I left Trevor and wandered over the dunes, determined to figure out if we really were on protected land. Then I saw the sign. Trevor’s treasure was well within the boundaries of the National Seashore.

I decided to go back to the rental house and pretend I had never seen that sign. But just then, the wind kicked up, pushing against my sweatshirt. I turned back to the water, giving in to the wind. The clouds were moving fast now, and the waters beyond the beach looked like a roiling stew, waves crashing against each other haphazardly, as if they couldn’t find the shore.   

I saw the shape of my big brother, hunched over and small in the distance. When I reached him, I noticed that he was cradling a small bounty of greenish coins in his shirt.

“Trevor,” I said, squatting down next to him. “We’re definitely on the protected beach.”

Trevor stared at me for a moment, chewing on his lip.

“I want to fix the cottage just as bad as you do but . . . ” I said.

Trevor gave me a sad smile. “It’s just too bad, you know? How some stuff gets lost.”

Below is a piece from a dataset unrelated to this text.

Source: Rummagene, which extracts columns of genes from supplementary tables. Genes are given as human symbols even where the study used another organism, and not in the table's order.

Genes (9): ATF6 DYNLT5 JAML LAMA1 LCT MTERF4 PCDHGC5 PER3 PLCB3
Column: 41431_2019_Article_563.nxml--Gene
Caption: phase, 199 of which were successfully genotyped in the first validation cohort consisting of **3**  Rs number, gene name, chromosome, discovery study and P value of the SNPs validated in Bio-NMD and CINRG cohortsTCTEX1D1LAMA1PCDHGC5ATF6LCTMTERFD2AMICA1PER3PLCB3

Paper: PMC7253478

I held out my hand and helped my brother stand up. Coins fell around his feet. We stood there for a moment, looking at the pile of treasure on the sand. I pictured my mom back at the rental house, lining up the bottles of sunscreen in the bathroom, and my dad marinating the fish we’d be eating for dinner. I thought of my grandma and grandpa, and the way they loved to hike the island, hand in hand.

Suddenly the shoreline didn’t seem so unfamiliar.

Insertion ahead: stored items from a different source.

Genes (307): SMARCD3, PDCD7, BAG1, GID4, RARRES1, DERL3, RAI14, LRRC56, PAICS, LSM5, CYB5D2, LIAS, EEF1A1, SACK1H, SLC5A12, HNRNPA3, PRMT7, ZNF696, ST6GALNAC1, OXER1, UBE2C, ACOT4, AMZ2, FDX2, XRN2, BMP4, PEX16, ZC3H7A, ATF7IP, PDLIM5, SAMSN1, SKP2, EYA3, RNF213, CLMN, TUBB, SSTR1, WHAMM, IL23A, VPS13B, PDE6B, GRAP, BBC3, CAP2, DAAM2, AFTPH, DCBLD2, RPS15, CCNE1, WDR33, RANGRF, ACO1, SRRM1, CRAT, POP5, NXT2, JUN, RPS27A, POP7, PRDM1, IRF4, SCN9A, KBTBD11, KCNK12, POLR1D, NUDT6, FKBP2, GNAI1, C5, NCDN, ACSL1, ROR1, UQCC3, UBA52, AKAP12, RPS6KA2, MLEC, RAB1A, SLC71A1, CAT, KLHL5, TRAPPC11, PTGER4, DDIT3, ERRFI1, ARID5B, MSR1, ANG, ZNF566, CCT8, RTL8B, ADK, MLST8, SPSB1, FCRL6, RABGGTB, NSUN5, ATP13A2, DYNC2I2, TPM1, SREBF2, SPRY2, RNF4, SPRY1, DCLK1, PRAMEF5, MRPL58, KBTBD8, THAP6, KMT2E, PHLDB3, INO80, ARHGAP24, GK, CXCR1, LMTK2, NADK2, DENND5A, KEAP1, CCNI2, GPR19, SRGAP2B, A4GALT, ATRN, C17orf78, MCM3, FAM89A, RNF26, SLC7A6OS, CADM2, BRWD1, RAP2B, LMNB2, LRRC8D, SMOC1, CPD, MNX1, MRPL11, ANKRD28, TMEM156, ZNF428, RHOT1, TSPAN6, RPL38, DNAJC18, CD28, MAPRE2, HEATR3, ABHD14A, SIRPG, IL32, TSC22D2, ZNF239, VPS29, GOT1, FA2H, ZNF841, MMP23B, ANKRD16, STK39, SLCO3A1, CACNA2D2, TXNDC15, FBN2, MUTYH, SLC7A8, ABCF2, TP53I3, KDM1B, DUSP7, PUS7L, KBTBD6, B3GAT1, CSRP2, EPC1, NAP1L3, CDK2, KIFC1, VNN2, RRM2, TBP, HNRNPUL1, C5orf34, NCAPH2, CD55, TNFRSF9, KRTAP10-11, PPARGC1A, LGALS8, LY86, GPATCH3, ZNF383, PLAAT2, UFSP2, SIRT5, THAP4, RGS16, NAIP, S100Z, PFKFB2, PRKAG2, TERF2IP, H2AX, PRMT9, DCLK3, CYB561A3, AMMECR1, FGFBP1, APLP2, DCAF10, MSC, COL8A2, RNPC3, GCM1, MELK, RAD21, TBCB, CDH10, NUFIP2, COBLL1, TMEM244, KLF10, SNAI3, NOTCH2, PADI4, TDRD7, BMP2K, AOPEP, CASP14, IGLL1, ZUP1, FAM241A, LSM7, SCML1, PHF14, NRP1, TREM1, DNAJC12, ASF1B, PRKAR2A, RPL35, IFT80, RPL9, XPNPEP3, HOXA2, HELLS, TMSB10, ACOT1, RGMA, MAP4K1, CTBP2, CCL3L3, DDX10, SLC35G1, SERPINB9, PLS1, GORAB, GPR18, NUDT16L1, LRRFIP2, PVRIG, PGP, TRADD, EXOC5, JAG2, IQGAP3, MYO5C, CIRSR, ATP11C, USP3, RETN, SLAMF1, AFMID, H2AZ2, CYP2D7, MAST2, TMEM169, LIN54, CMPK2, GLB1L, NUBP2, KANK3, MND1, CDCA4, ZFR2, USP33, BAK1, UNC5C, SLC35A4, BUB1, RIPK4, ADCY6, AQP9, TUBB4B, RELA, SIGLEC14, GFI1, PAXBP1, RAB33A, STEAP4, MRPL47, SIGMAR1, IFT20, GPER1, HFE, RMDN3, FGL1
Column: joim0276-0498-SD1.xlsx-Ark1-Supplemental_Table_S1_Genes_differentially_expressed_between_the_two_goups_p_0_05
Caption: Genes differentially expressed between the two goups (P < 0.05)

Genes (6): RAB11FIP2, SERPINB9, VNN2, RSBN1L, POLR1D, CD55
Column: joim0276-0498-SD2.docx-0-
Caption: Significantly regulated gene transcripts (FDR < 10%) after intake of fish oil for 7 weeks compared to baseline. The fold change from baseline is presented. Gene transcripts were identified with paired moderate t-test (Limma). The corresponding values in the HOSO group are presented

Genes (5): IGLL1, IRF4, IL32, CCL3L3, SIGLEC14
Column: joim0276-0498.nxml--Gene_Symbole
Caption: by comparing the relative change from baseline to 7 weeks of intervention among the **2**  Gene transcripts differentially expressed and changed by more than 20% in the FO group compared with the HOSO group after 7 weeks of intervention (identified using Limma analyses; P > 0.05)LOC100130100IGLL1IL32IRF4CCL3L3SIGLEC14

Paper: PMC4263263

“I know,” I told my brother. “But you never know where you might find it again.” 

Who Gets the Treasure? 

The true story behind “Lost and Found”

Eric Hasert/The Stuart News/AP Photo

Each escudo was made of pure gold!

The story you just read was inspired by a real shipwreck off the eastern coast of Florida. It was one of the worst maritime disasters in history. In 1715, a fleet of Spanish ships making its way to Spain from Havana, Cuba, was caught in a ferocious hurricane. Eleven ships—along with the gold and silver coins and jewelry they were carrying—were lost. Approximately 1,000 sailors died.

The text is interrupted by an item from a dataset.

Column: 42003_2023_5385_MOESM3_ESM.xlsx-Data_6-Unnamed_1
Caption: We improved the previous assembly from Dussex et al.49. (GenBank accession: GCA_0**1**)  Supplementary Data
Genes (1451): A2ML1, AAMP, AARS1, AASDH, AASS, ABCA12, ABCA3, ABCA5, ABCA6, ABCA7, ABCC2, ABCC4, ABCC6, ABL2, ACAT1, ACCSL, ACIN1, ACKR1, ACOT4, ACOXL, ACSL3, ACSM4, ACTN3, ACTR3, ACVRL1, ACY1, ADAD2, ADAM18, ADAM21, ADAM7, ADAMTS13, ADAMTS18, ADAMTS2, ADCY6, ADCYAP1, ADGRE2, ADGRV1, ADIRF, ADORA3, AFDN, AFG3L2, AFM, AFTPH, AHNAK, AK9, AKNA, AKR1B1, AKR1C4, ALDH16A1, ALG14, ALG3, ALKBH3, ALOX15B, ALS2CL, AMH, AMPD2, ANAPC1, ANG, ANGEL1, ANGPTL8, ANK2, ANKAR, ANKFY1, ANKMY2, ANKRD26, ANKRD49, ANKRD50, ANKRD7, ANLN, ANXA3, ANXA5, AOC2, AOC3, AOPEP, APC, APEX1, APMAP, APOB, APOBR, AQP11, AQP3, ARFGAP3, ARFGEF1, ARFGEF3, ARHGAP10, ARHGAP12, ARHGAP22, ARHGAP32, ARHGEF17, ARHGEF28, ARID2, ARID3C, ARK2N, ARL3, ARMC5, ARMH3, ARMH4, ART1, ASAH2, ASAP3, ASB15, ASB18, ASXL3, ATF7IP2, ATG13, ATP10B, ATP13A3, ATP2C1, ATP6V0A1, ATP6V0A2, ATP7B, ATR, ATXN7L1, AUNIP, B3GALT1, B3GAT1, B3GNT2, BAAT, BACE1, BAZ1A, BAZ2A, BAZ2B, BBS9, BCAR3, BCL2A1, BCL2L13, BCL9, BCL9L, BCO1, BEND3, BEST1, BICD1, BICDL2, BICRAL, BIRC2, BLTP1, BLZF1, BMS1, BNC1, BNC2, BPI, BRCA2, BRD10, BRDT, BRIX1, BSN, BTBD8, BTN3A3, BUD23, C10orf88, C12orf71, C17orf78, C1orf141, C1orf159, C1orf198, C1orf53, C20orf173, C20orf96, C2CD3, C2orf78, C4A, C4BPB, C5orf34, C6, C6orf136, C6orf163, C7orf25, C7orf57, CA14, CA9, CABYR, CACNA1I, CACNB1, CACNB3, CAD, CALCOCO1, CAPN13, CAPN5, CAPRIN2, CAPS2, CASP3, CASP8AP2, CASZ1, CATSPER3, CATSPERB, CATSPERE, CATSPERG, CBFA2T3, CC2D1B, CC2D2A, CCAR2, CCDC149, CCDC158, CCDC170, CCDC171, CCDC180, CCDC183, CCDC187, CCDC30, CCDC70, CCDC89, CCDC97, CCIN, CCNA2, CCNB1, CCNC, CCND1, CCNL2, CCR1, CCRL2, CCSER1, CCT4, CD14, CD22, CD27, CD69, CD84, CD8B, CDAN1, CDC42BPA, CDCA2, CDCP1, CDH18, CDH4, CDHR3, CDIN1, CDK2, CDK5RAP2, CDSN, CELSR2, CELSR3, CEMIP, CENATAC, CEP120, CEP164, CEP170, CEP295, CEP295NL, CEP76, CEP78, CEP83, CERT1, CES1, CES4A, CES5A, CFAP221, CFAP418, CFAP69, CFB, CFH, CHD7, CHFR, CHPF, CHST6, CHST9, CHSY1, CIDEA, CILP, CIMAP1D, CIP2A, CISD1, CIT, CIZ1, CLASP1, CLCA2, CLDN4, CLEC14A, CLEC2A, CLGN, CLIC4, CLIP3, CLK2, CLSPN, CMA1, CNGA3, CNKSR3, CNN2, CNN3, CNTF, CNTRL, COCH, COG1, COG2, COG3, COL15A1, COLEC10, COMMD1, COMMD2, COMMD8, COMTD1, COPA, COQ8B, COQ9, COX5B, CPAP, CPD, CPEB4, CPLANE1, CPNE4, CPNE6, CPNE8, CPT2, CRACD, CRAMP1, CRB1, CREB3L4, CRYBG2, CRYM, CSF2RB, CSF3R, CSMD1, CSNK1E, CSPG4, CSTB, CTC1, CTNND1, CTNS, CTR9, CTSW, CTTNBP2, CUL9, CYB5R4, CYP19A1, CYP24A1, CYP2C18, CYP2E1, CYP2U1, CYP7A1, DAB2, DAGLA, DCAF4, DCST1, DDX23, DDX27, DDX59, DENND2C, DENND4A, DERA, DFFB, DHRS12, DHRS7, DHRS7B, DHRS7C, DHX34, DHX57, DHX9, DICER1, DIP2C, DIS3L, DISC1, DISP1, DLG1, DLGAP5, DLL3, DLL4, DMBT1, DMTF1, DMXL2, DNAAF2, DNAAF3, DNAH1, DNAH12, DNAH14, DNAH3, DNAH7, DNAJC13, DNASE1L3, DNHD1, DNTTIP2, DOK4, DOK7, DOT1L, DPP9, DPYSL4, DRAP1, DRC11, DSC1, DSE, DSEL, DSG4, DSP, DST, DTHD1, DUOX2, DUSP12, DUSP19, DYNC2H1, EARS2, EBF2, ECPAS, ECSIT, EDC3, EEF1AKMT3, EEF2, EFCAB13, EFCAB5, EFCAB9, EFHB, EIF2AK3, EIF3A, EIF4A1, EIF4B, ELAVL2, ELL2, ELL3, ELOVL1, ELP2, EMILIN3, EML6, EMSY, ENG, ENGASE, ENKUR, ENOPH1, ENPP7, ENTREP3, EPHB4, EPN3, ERAP2, ERC1, ERCC5, ERCC6, ERICH3, ERICH4, ERMP1, ESCO1, ESPL1, ESPNL, ETFBKMT, EVI2A, EVX2, EXD1, EXD2, EXO1, EXOC1L, EXOC5, EXOG, EXOSC10, EXOSC9, EZR, F2RL2, FAAP100, FABP2, FAF2, FAIM, FAM114A1, FAM135A, FAM161A, FAM162A, FAM186B, FAM204A, FAN1, FANCD2OS, FANCM, FAT1, FAT3, FAT4, FBXO41, FBXO43, FBXW10, FGA, FGFR4, FH, FILIP1, FILIP1L, FKBP6, FLG2, FLT4, FMN1, FNBP1L, FRA10AC1, FRY, FRYL, FSIP1, FSIP2, FYB2, FZD6, GALC, GALNT5, GAREM2, GAS6, GAST, GATAD2B, GATM, GBA1, GBP2, GBP6, GCDH, GCM2, GCNT3, GDF10, GDF15, GFOD1, GIMAP5, GIMAP7, GINM1, GINS1, GJA10, GJB4, GJC3, GKN1, GLMN, GNAI3, GNPDA1, GOLGA1, GOLGA3, GOLGA4, GOLGB1, GORASP1, GPAM, GPAT4, GPATCH8, GPC5, GPR149, GPR155, GPR35, GPR65, GPSM1, GPX2, GRID1, GRID2IP, GRK3, GRM2, GRSF1, GRWD1, GTF2F1, GTF2IRD2B, GUCA2B, GUCY1B1, GZMH, GZMM, H1-5, HAPLN2, HAUS5, HCLS1, HCRTR1, HDAC5, HEATR4, HEATR5A, HEATR5B, HEATR6, HECTD1, HELB, HELQ, HEPACAM2, HERC4, HHIP, HIPK4, HIVEP2, HJURP, HLX, HNRNPF, HNRNPU, HOXB3, HOXB7, HRH2, HRH3, HRNR, HSD11B1L, HSP90AA1, HSPA6, HTR2B, HTR3A, HTRA4, HYAL2, HYDIN, ICE1, IDE, IGSF8, IL11RA, IL12RB1, IL18R1, IL18RAP, IL1R1, IL1RAP, IL21R, IL22, IL23R, IL33R, IL34, IL4R, IMMT, INF2, ING2, INHBB, INHBC, INMT, INPP1, INPP5J, INSYN2B, IP6K3, IQGAP2, IRAK2, IRAK3, IRF9, IRS1, ITGAE, ITIH5, ITPRIPL2, ITSN1, IVD, IVL, JHY, JMY, KANK1, KASH5, KATNA1, KATNIP, KBTBD13, KBTBD6, KCMF1, KCNJ12, KCNK16, KCNK18, KCNK4, KCNN2, KCTD19, KDM4A, KDM4D, KEAP1, KIAA2012, KIF11, KIF12, KIF27, KLF17, KLHL27, KLHL31, KLHL33, KLKB1, KLRF2, KLRG1, KLRK1, KMT2C, KMT2D, KNL1, KNTC1, KRABD3, KRT84, L3HYPDH, LALBA, LAMA1, LAMA2, LAMB3, LCMT1, LCOR, LDHA, LEMD3, LENG8, LENG9, LEO1, LGSN, LHFPL4, LIG1, LIN54, LINGO4, LINS1, LIPG, LIPM, LIPT1, LNPEP, LOXL2, LPIN1, LRBA, LRCH4, LRP1, LRP2BP, LRPAP1, LRRC14B, LRRC4, LRRC45, LRRC7, LRRC8E, LRRD1, LRRIQ1, LRRIQ4, LRRK1, LRRK2, LRRN2, LTA4H, LTBP4, LY6G6C, LY6L, LY75, LYPD6B, LYST, MACC1, MADD, MAGI2, MAMDC4, MAP1A, MAP3K5, MAP3K6, MAP3K7, MAP3K8, MAPK6, MARF1, MARS2, MAT1A, MATR3, MC4R, MC5R, MCM7, MDH1B, MDM4, MED13, MEIOB, MEP1B, MFAP4, MFSD2B, MGA, MGAT4D, MIA2, MICAL1, MIDEAS, MIDN, MIEF1, MIOS, MIS18BP1, MISO1, MIX23, MLH3, MMP1, MMP12, MMP20, MMRN1, MMRN2, MMUT, MOCOS, MORN3, MOSPD1, MPDZ, MPG, MPL, MPO, MPP3, MRGPRF, MRI1, MRM3, MROH2B, MRPL14, MRPL22, MRPL30, MRPL41, MRPS27, MRTFB, MSH2, MSH6, MSR1, MSRB3, MSS51, MST1R, MTCL1, MTFMT, MTHFD2, MTIF3, MTMR4, MTMR9, MTNAP1, MTUS1, MTUS2, MUC5B, MUL1, MX2, MYADM, MYBL2, MYBPC2, MYH13, MYH7, MYLK, MYO15A, MYO5B, MYOF, MYOM1, MYPN, MYRF, MYT1L, N4BP1, N4BP2, NAA11, NAF1, NAP1L1, NBAS, NBEAL1, NBN, NCAPD3, NCAPH2, NCOA3, NCOA6, NCOA7, NDNF, NDUFV3, NEBL, NEDD1, NEDD4, NEIL2, NEIL3, NEK8, NEU4, NEURL1, NEUROD6, NFATC2IP, NFE2L3, NFKBIZ, NFRKB, NFS1, NFYC, NIBAN1, NIBAN3, NIN, NIP7, NIPBL, NIPSNAP2, NIT1, NKPD1, NKTR, NLN, NLRC4, NLRP14, NLRP2, NLRP3, NMI, NOC2L, NOC3L, NODAL, NOL6, NOL8, NOM1, NOS1AP, NOX4, NPAS1, NPC1, NPC1L1, NPHS1, NPR1, NPSR1, NPY4R, NRCAM, NRIP1, NRP2, NSUN5, NSUN6, NT5C1A, NTMT2, NTNG2, NTSR2, NUDCD3, NUDT16, NUDT5, NUGGC, NUP160, NUP188, NUP210L, NUP35, NWD2, NXPH3, NYNRIN, OAS3, OBI1, OGFOD2, OIP5, OLFM3, OLFML3, OPN4, OR10A4, OR1F1, OR2Z1, OR3A2, OSGEP, OSMR, OTOA, OTOGL, OVCH2, OVGP1, OXLD1, OXNAD1, P2RX5, P3H1, P4HA2, PABPN1L, PACRGL, PACSIN3, PAK4, PALD1, PALM2AKAP2, PAPSS2, PARG, PARP14, PARP4, PARP6, PASK, PATJ, PC, PCBP3, PCDH18, PCDH7, PCDHB15, PCDHGA2, PCIF1, PCLO, PCM1, PCNX4, PCSK5, PCSK7, PCTP, PDC, PDCD11, PDGFRA, PDGFRB, PDIA6, PDP1, PDPR, PEG10, PEPD, PER3, PEX26, PFKM, PFN3, PGLYRP1, PGLYRP3, PHC1, PHC3, PHF3, PI4K2A, PI4KB, PIEZO2, PIGT, PIGV, PIGW, PIGZ, PIK3C2G, PIK3CB, PIK3CG, PKD2L1, PKHD1L1, PKP2, PKP3, PLA2G4E, PLA2R1, PLCD1, PLCE1, PLEC, PLEKHA7, PLEKHG4, PLEKHM1, PLEKHM3, PLG, PLOD1, PLP2, PLTP, PLXNA1, PM20D2, PMPCB, PMS2, PNPLA5, PNPLA6, PNPLA7, POFUT3, POGZ, POLD1, POLR3F, POM121C, POMGNT2, POMP, POP1, POP7, PPA1, PPA2, PPIE, PPIP5K1, PPM1G, PPM1N, PPP1R15B, PPP1R16A, PPP1R21, PPP1R27, PPP1R9A, PPP4R3B, PPP6R3, PPRC1, PRDM10, PRDM12, PRDM2, PRDM4, PRDM5, PREPL, PRG3, PRG4, PRIM2, PRKAG3, PRKD2, PRL, PRM3, PRNP, PROK2, PROX2, PRPF19, PRPF8, PRR30, PRR33, PRRC2A, PRRC2B, PRRC2C, PRSS36, PRSS53, PRSS54, PRX, PSAP, PSD4, PSMA4, PSMC6, PTCH2, PTCHD3, PTCRA, PTER, PTGER2, PTGER4, PTGIS, PTGR2, PTGR3, PTPDC1, PTPRB, PTPRQ, PUM3, PUS1, PWP2, QRFPR, QRICH2, QRSL1, R3HCC1L, RAB11FIP2, RAD51AP2, RAG2, RALBP1, RALGAPA1, RALGAPB, RAN, RANBP2, RANBP6, RAPGEF6, RAPH1, RARRES1, RASAL3, RASGEF1C, RASGRF1, RASSF8, RBM15B, RBM25, RBM44, RBMXL2, RBSN, RDH11, RECQL4, RELCH, REN, REV1, RFC4, RFT1, RFTN2, RGL3, RGS18, RHBDF2, RHBDL1, RHEBL1, RHOBTB1, RHOQ, RIMS3, RIOX2, RMP64, RNASE10, RNASE7, RNASE9, RNASEL, RNF130, RNF40, RNF7, RNLS, RNMT, ROBO1, RP1, RPGRIP1, RPGRIP1L, RPL10, RPL10A, RPL14, RPL18, RPL31, RPL35A, RPLP0, RPS24, RPUSD1, RPUSD2, RRM2, RRP15, RSAD2, RSBN1, RSPH10B, RSPH3, RSRP1, RTF1, RTN4, RUMY1, RUSF1, RXFP3, RYR2, SAA4, SACK1H, SAMD11, SAMD3, SAMD7, SBF1, SDF4, SDSL, SEC11C, SEC16A, SEC22B, SEC23B, SEC24D, SEMA4A, SENP1, SENP5, SENP6, SERINC4, SERPINF1, SESN2, SETD5, SETD6, SETDB2, SETX, SEZ6L2, SFR1, SFTPD, SGO2, SGTB, SH2B1, SH3D19, SH3GL1, SH3YL1, SHANK1, SHC1, SHD, SHKBP1, SHLD2, SHPRH, SIDT1, SIDT2, SIPA1, SIRT1, SIRT3, SIRT4, SLC15A2, SLC16A7, SLC17A3, SLC18A2, SLC22A10, SLC22A5, SLC24A1, SLC25A27, SLC25A35, SLC25A40, SLC25A51, SLC26A7, SLC28A3, SLC33A2, SLC36A1, SLC38A11, SLC38A6, SLC39A12, SLC41A3, SLC45A1, SLC4A3, SLC50A1, SLC5A4, SLC67A2, SLC6A5, SLC6A6, SLC7A13, SLC9A5, SLC9C1, SLCO1B3, SLF2, SLITRK5, SMARCA4, SMARCC2, SMG6, SMG9, SMPDL3A, SNED1, SNRNP200, SNRPG, SNX17, SNX25, SNX5, SOCS4, SOD2, SORBS1, SOX9, SPAG16, SPAG4, SPATA31D1, SPATA31H1, SPC25, SPECC1, SPG11, SPHKAP, SPINK5, SPINT1, SPMAP2L, SPMIP10, SPNS3, SPO11, SPTBN5, SREBF2, SRFBP1, SSX2IP, STAG3, STARD13, STARD9, STEAP3, STEAP4, STK25, STOML3, STRAP, STRBP, STYXL1, SULT1C4, SUPT7L, SUSD2, SYCP1, SYK, SYNDIG1L, SYT10, SYTL1, SYTL2, TACSTD2, TADA2A, TAF4B, TARBP1, TARM1, TARP, TARS1, TARS3, TAS1R1, TAS1R2, TAS1R3, TAS2R10, TBC1D2B, TBC1D31, TBCC, TBCK, TBKBP1, TBX3, TBX4, TBXAS1, TCF12, TCF20, TCN2, TCOF1, TCP11L1, TCP11L2, TCTN1, TDP1, TDRD15, TDRD3, TDRD6, TEAD3, TEDC2, TEKT3, TEP1, TEPSIN, TEX47, TF, TGM1, TGS1, THADA, THEM5, THG1L, THNSL1, THNSL2, TIMM10, TIMM21, TIMM44, TJP3, TLR10, TLR5, TLR6, TMC5, TMCO5A, TMEM117, TMEM131, TMEM132A, TMEM200B, TMEM221, TMEM38B, TMEM62, TMEM67, TMEM94, TMF1, TMPO, TMPRSS11A, TNFAIP1, TNFRSF19, TNFRSF1B, TNFSF10, TNKS, TOB2, TOE1, TOMM40L, TONSL, TOPAZ1, TOPORS, TOR2A, TP53, TP53I11, TPBG, TPI1, TPO, TPRG1, TPRG1L, TRAIP, TRANK1, TRERF1, TRIM31, TRIM64, TRIM68, TRIM69, TRIM7, TRIP11, TROAP, TRPM2, TRPM5, TSBP1, TSC1, TSC22D2, TSEN2, TSHR, TSLIG3C, TSPAN16, TSPOAP1, TTC21A, TTC39A, TTC4, TTC7A, TUBGCP5, TULP2, UACA, UBA2, UBAP2, UBD, UBE2V2, UBLCP1, UBOX5, UBR3, UFL1, UGDH, UGT1A6, UGT2A1, UGT2B4, UGT8, UMODL1, UNC45B, UNKL, UQCRB, URB1, URI1, URM1, USO1, USP1, USP16, USP2, USP21, USP33, USP36, USP42, UTP18, UTRN, VARS2, VCAM1, VCAN, VEPH1, VN1R1, VNN2, VPS11, VPS16, VPS51, VSIG10L, VSX1, VWA5B2, WDFY2, WDR41, WDR87, WIF1, WRN, WWC1, WWP1, XAB2, XBP1, XIRP1, XRRA1, YARS2, YTHDC1, ZAN, ZBTB22, ZBTB24, ZC2HC1C, ZC3H8, ZC3HC1, ZCCHC4, ZDHHC19, ZEB1, ZFC3H1, ZFHX3, ZFP36L2, ZFYVE16, ZGPAT, ZHX3, ZIC1, ZMYM4, ZNF112, ZNF12, ZNF169, ZNF174, ZNF181, ZNF211, ZNF280B, ZNF280D, ZNF324, ZNF407, ZNF423, ZNF461, ZNF518A, ZNF526, ZNF541, ZNF599, ZNF609, ZNF641, ZNF646, ZNF768, ZNF772, ZNF800, ZNF814, ZNF829, ZNF831, ZNFX1, ZNHIT2, ZNHIT6, ZNRF2, ZRANB3, ZSCAN16, ZSCAN23, ZSWIM4, ZSWIM9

For nearly 250 years, the sea kept most of the treasure to itself. Then, in the 1950s, a housebuilder found coins and other artifacts on a Florida beach. He soon realized that one of the sunken Spanish ships must have been nearby—and the modern salvage of the 1715 fleet began. Since then, divers have recovered millions of dollars worth of precious cargo.

Treasure Hunters

Two big discoveries were made just last summer. In June 2015, a family of professional treasure hunters found coins and jewelry worth more than $1 million. (One rare gold coin was worth over $500,000 alone!) The following month, a team of three treasure hunters found 350 gold coins, together worth $4.5 million. According to Queens Jewels, the salvage company that owns the rights to the wrecked fleet, some $400 million worth of treasure has yet to be recovered.

Finders Keepers?

iStock/Getty Images

With no way to predict storms, ships crossing the Atlantic were at the mercy of the weather. Hurricanes were especially feared.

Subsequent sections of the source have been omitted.